The system stores the client’s information, and the firm can always pull up these details if they need to adjust billing and pricing plans or tailor specific services to a particular account. Even though the client can’t see their revenue managers face-to-face, the quality and consistency of the service that the firm or bank provides can be enough proof that they deserve the trust of their clients.

Finance systems evaluation

Capability for Seamless Integration

While there are revenue managers who can afford to overhaul the system that their company uses in one go, there are plenty of banks and firms that plan to upgrade their systems and processes little by little. Does this mean that the latter won’t be able to enjoy the benefits of a modern revenue management system? Not exactly. They can still make use of modern tools if they choose a revenue management solution that’s designed to seamlessly integrate with the older system that they currently have.

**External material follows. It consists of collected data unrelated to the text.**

Fatty acid oxidation in Lactococcus garvieae IPLA 31405
Subsystem of AGORA2 Lactococcus garvieae IPLA 31405, a genome-scale metabolic model of Lactococcus garvieae IPLA 31405, version 2.01. It holds 9 reactions and 7 genes.
Reactions are grouped by the subsystem they have in other AGORA2 strains.

1. acetyl-CoA C-acyltransferase (butanoyl-CoA) (r), EC 2.3.1.16
   Acetyl-CoA + Butanoyl-CoA <=> 3-Oxohexanoyl-CoA + CoA  (cytoplasm)
   Genes: Y7C_RS05170 or WP_004256335.1 or Y7C_RS05170

2. acetyl-CoA C-acyltransferase (hexanoyl-CoA) (r), EC 2.3.1.16
   Acetyl-CoA + Hexanoyl-CoA (n-C6:0CoA) <=> 3-Oxooctanoyl-CoA + CoA  (cytoplasm)
   Genes: Y7C_RS05170 or WP_004256335.1

3. acetyl-CoA C-acyltransferase (octanoyl-CoA) (r), EC 2.3.1.16
   Acetyl-CoA + Octanoyl-CoA (n-C8:0CoA) <=> 3-Oxodecanoyl-CoA + CoA  (cytoplasm)
   Genes: WP_004256335.1 or Y7C_RS05170

4. acetyl-CoA C-acyltransferase (decanoyl-CoA) (r), EC 2.3.1.16
   Acetyl-CoA + Decanoyl-CoA (n-C10:0CoA) <=> 3-Oxododecanoyl-CoA + CoA  (cytoplasm)
   Genes: Y7C_RS05170 or WP_004256335.1

5. acetyl-CoA C-acyltransferase (dodecanoyl-CoA) (r), EC 2.3.1.16
   Acetyl-CoA + Dodecanoyl-CoA (n-C12:0CoA) <=> 3-Oxotetradecanoyl-CoA + CoA  (cytoplasm)
   Genes: Y7C_RS05170 or WP_004256335.1

6. acetyl-CoA C-acyltransferase (tetradecanoyl-CoA) (r), EC 2.3.1.16
   Acetyl-CoA + Tetradecanoyl-CoA (n-C14:0CoA) <=> 3-oxopalmitoyl-CoA(4-) + CoA  (cytoplasm)
   Genes: Y7C_RS05170 or WP_004256335.1

7. O-Acylcarnitine acylhydrolase
   H2O + O-Acylcarnitine <=> R total + L-Carnitine + H+  (cytoplasm)
   Genes: Y7C_RS00720

8. Acetyl Coenzyme A Acp Transacylase, EC 2.3.1.38
   acyl carrier protein + Acetyl-CoA <=> Acetyl-ACP + CoA  (cytoplasm)
   Genes: Y7C_RS08985 and Y7C_RS08965

9. Palmitoyl-CoA:retinol O-acyltransferase
   O2 + Palmitoyl-CoA (n-C16:0CoA) + All-trans-Retinol => Retinyl Palmitate + CoA + H2O  (cytoplasm)
   Genes: Y7C_RS04790 or WP_004256194.1

Genes: Y7C_RS05170, WP_004256335.1, Y7C_RS00720, Y7C_RS08985, Y7C_RS08965, Y7C_RS04790, WP_004256194.1
* Apo-[acyl-carrier protein] <=> Acyl-carrier protein. CoA + Apo-[acyl-carrier protein] <=> Adenosine 3',5'-bisphosphate + Acyl-carrier protein (R01625, EC 2.7.8.7). Catalysed by holo-[acyl-carrier protein] synthase: acpS (V1501_01335).
* (S)-2-Methylbutanoyl-CoA <=> 2-Methylbut-2-enoyl-CoA. (S)-2-Methylbutanoyl-CoA + Acceptor <=> 2-Methylbut-2-enoyl-CoA + Reduced acceptor (R03172, EC 1.3.8.7). Catalysed by acyl-CoA dehydrogenase: V1501_09405, V1501_09460.
* 5-Phosphoribosylamine <=> 5'-Phosphoribosylglycinamide. ATP + 5-Phosphoribosylamine + Glycine <=> ADP + Orthophosphate + 5'-Phosphoribosylglycinamide (R04144, EC 6.3.4.13). Catalysed by phosphoribosylamine---glycine ligase: purD (V1501_02070).
* 5'-Phosphoribosylglycinamide <=> 5'-Phosphoribosyl-N-formylglycinamide. 10-Formyltetrahydrofolate + 5'-Phosphoribosylglycinamide <=> Tetrahydrofolate + 5'-Phosphoribosyl-N-formylglycinamide (R04325, EC 2.1.2.2). Catalysed by phosphoribosylglycinamide formyltransferase 1: purN (V1501_02060).
* 5'-Phosphoribosyl-N-formylglycinamide <=> 2-(Formamido)-N1-(5'-phosphoribosyl)acetamidine. ATP + 5'-Phosphoribosyl-N-formylglycinamide + L-Glutamine + H2O <=> ADP + Orthophosphate + 2-(Formamido)-N1-(5'-phosphoribosyl)acetamidine + L-Glutamate (R04463, EC 6.3.5.3). Catalysed by phosphoribosylformylglycinamidine synthase subunit PurS: purS (V1501_02035); phosphoribosylformylglycinamidine synthase subunit PurQ / glutaminase: purQ; phosphoribosylformylglycinamidine synthase subunit PurL: purL (V1501_02045).
* 2-(Formamido)-N1-(5'-phosphoribosyl)acetamidine <=> Aminoimidazole ribotide. ATP + 2-(Formamido)-N1-(5'-phosphoribosyl)acetamidine <=> ADP + Orthophosphate + Aminoimidazole ribotide (R04208, EC 6.3.3.1). Catalysed by phosphoribosylformylglycinamidine cyclo-ligase: purM (V1501_02055).
* Aminoimidazole ribotide <=> 5-Carboxyamino-1-(5-phospho-D-ribosyl)imidazole. ATP + Aminoimidazole ribotide + HCO3- <=> ADP + Orthophosphate + 5-Carboxyamino-1-(5-phospho-D-ribosyl)imidazole (R07404, EC 6.3.4.18). Catalysed by 5-(carboxyamino)imidazole ribonucleotide synthase: purK (V1501_02020).
* 1-(5-Phospho-D-ribosyl)-5-amino-4-imidazolecarboxylate <=> 1-(5'-Phosphoribosyl)-5-amino-4-(N-succinocarboxamide)-imidazole. ATP + 1-(5-Phospho-D-ribosyl)-5-amino-4-imidazolecarboxylate + L-Aspartate <=> ADP + Orthophosphate + 1-(5'-Phosphoribosyl)-5-amino-4-(N-succinocarboxamide)-imidazole (R04591, EC 6.3.2.6). Catalysed by phosphoribosylaminoimidazole-succinocarboxamide synthase: purC (V1501_02030).
* 1-(5'-Phosphoribosyl)-5-amino-4-(N-succinocarboxamide)-imidazole <=> 1-(5'-Phosphoribosyl)-5-amino-4-imidazolecarboxamide. 1-(5'-Phosphoribosyl)-5-amino-4-(N-succinocarboxamide)-imidazole <=> Fumarate + 1-(5'-Phosphoribosyl)-5-amino-4-imidazolecarboxamide (R04559, EC 4.3.2.2). Catalysed by adenylosuccinate lyase: purB (V1501_02025).
* 1-(5'-Phosphoribosyl)-5-amino-4-imidazolecarboxamide <=> 1-(5'-Phosphoribosyl)-5-formamido-4-imidazolecarboxamide. 10-Formyltetrahydrofolate + 1-(5'-Phosphoribosyl)-5-amino-4-imidazolecarboxamide <=> Tetrahydrofolate + 1-(5'-Phosphoribosyl)-5-formamido-4-imidazolecarboxamide (R04560, EC 2.1.2.3). Catalysed by phosphoribosylaminoimidazolecarboxamide formyltransferase / IMP cyclohydrolase: purH.
* UDP-glucose <=> D-Glucose 1-phosphate. UTP + D-Glucose 1-phosphate <=> Diphosphate + UDP-glucose (R00289, EC 2.7.7.9). Catalysed by UTP--glucose-1-phosphate uridylyltransferase: galU (V1501_06160), galU (V1501_11335), galU (V1501_19330).
* D-Fructose <=> D-Fructose 6-phosphate. ATP + D-Fructose <=> ADP + D-Fructose 6-phosphate (R00760, EC 2.7.1.4). Catalysed by fructokinase: V1501_02645.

As they continue to upgrade their tools, they should make it a point to look for programs and services that are compatible with their legacy system while also able to accommodate future innovations.

It’s high time for financial institutions to start considering upgrading the systems that they use. Understanding how the latest technology can be used to manage revenues successfully will not only set a revenue manager apart from the current competition; it can also help financial bankers and wealth managers prepare for and navigate the challenges that they’ll encounter in the future.